By Carey L. Biron

WASHINGTON, Oct 29 (Thomson Reuters Foundation) — Christina Giles lives in a homeless encampment just north of the US Capitol, and like many people, she is excited to cast her ballot in the nation's election.

But registering to vote can pose a quandary for people like Giles who have no fixed address, and some may fear they cannot vote at all — a scenario that advocates have tried to address with a concerted get-out-the-vote push among people experiencing homelessness.

Outreach efforts made it easy to register, Giles explained. "I'm impressed with 2020," she said.

People without fixed homes can in fact vote, but many don't know that, said Briana Perez-Brennan, an outreach specialist with Pathways to Housing DC, a Washington nonprofit that this year ran its first effort to help homeless people vote.

"The voter registration form asks for a home address or a mailing address, and for a lot of folks, that was the point where they would walk away, assuming they can't register," she said. "There's a very limited view of what a home is, and that excludes a lot of people."

In Washington, for example, she said local officials have determined that the address for a social service provider or shelter could be used.

Of the more than 100 people she and colleagues at Pathways have registered in recent months, some had never voted, while others had not done so in years, she said.

"People experiencing homelessness are often kept out of [political] conversations," said Perez-Brennan.

Washington recorded nearly 10,000 people experiencing homelessness during an annual count in January, the most recent data available, and it's unclear how that number may have changed in the pandemic.

Perez-Brennan said she has seen the local homeless population grow.

Nationally, advocates worry that evictions could affect upwards of 40 million people by the end of the year.

There is little data on voting among homeless populations, but research from the University of Southern California has suggested a voting rate as low as 10%.

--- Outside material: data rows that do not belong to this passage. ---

Organism: Schizosaccharomyces pombe
Source: PomBase single-locus phenotype annotations

Genes whose perturbation gives this phenotype (1):
- sam1 (S-adenosylmethionine synthetase): sam1-1 (amino_acid_mutation, Not assayed or wild type, Substance quantification) PMID:30240645; sam1-3 (amino_acid_mutation, Not assayed or wild type, Substance quantification) PMID:30240645

Phenotype: decreased cellular S-adenosyl-L-methionine level during vegetative growth
A cell phenotype observed in the vegetative growth phase of the life cycle in which the amount of S-adenosyl-L-methionine (SAM) measured in a cell is lower than normal.
Identifier: FYPO:0006695
Synonyms: decreased cellular S-adenosylmethionine level during vegetative growth; decreased cellular SAM level during vegetative growth; reduced cellular S-adenosyl-L-methionine level during vegetative growth
Parent terms: is a decreased level of substance in cell during vegetative growth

Yet political participation is key to ensuring that issues important to people experiencing homelessness or people in unstable housing are acknowledged, said Megan Hustings, managing director of the National Coalition for the Homeless.

"It's so important that people who are experiencing homelessness take part in that process," she said. "Most mainstream get-out-the-vote efforts don't realize how difficult it can be to access your vote if you don't have an address."

The COVID-19 pandemic has given rise to more mail-in and absentee voting options that people experiencing homelessness can use, she said.

But people who use a shelter as an address do not always get their mail — the means of getting their absentee ballot — on a regular basis, she said.

The pandemic has forced many shelters to reduce their hours or even close, making mail pickups even harder, she said.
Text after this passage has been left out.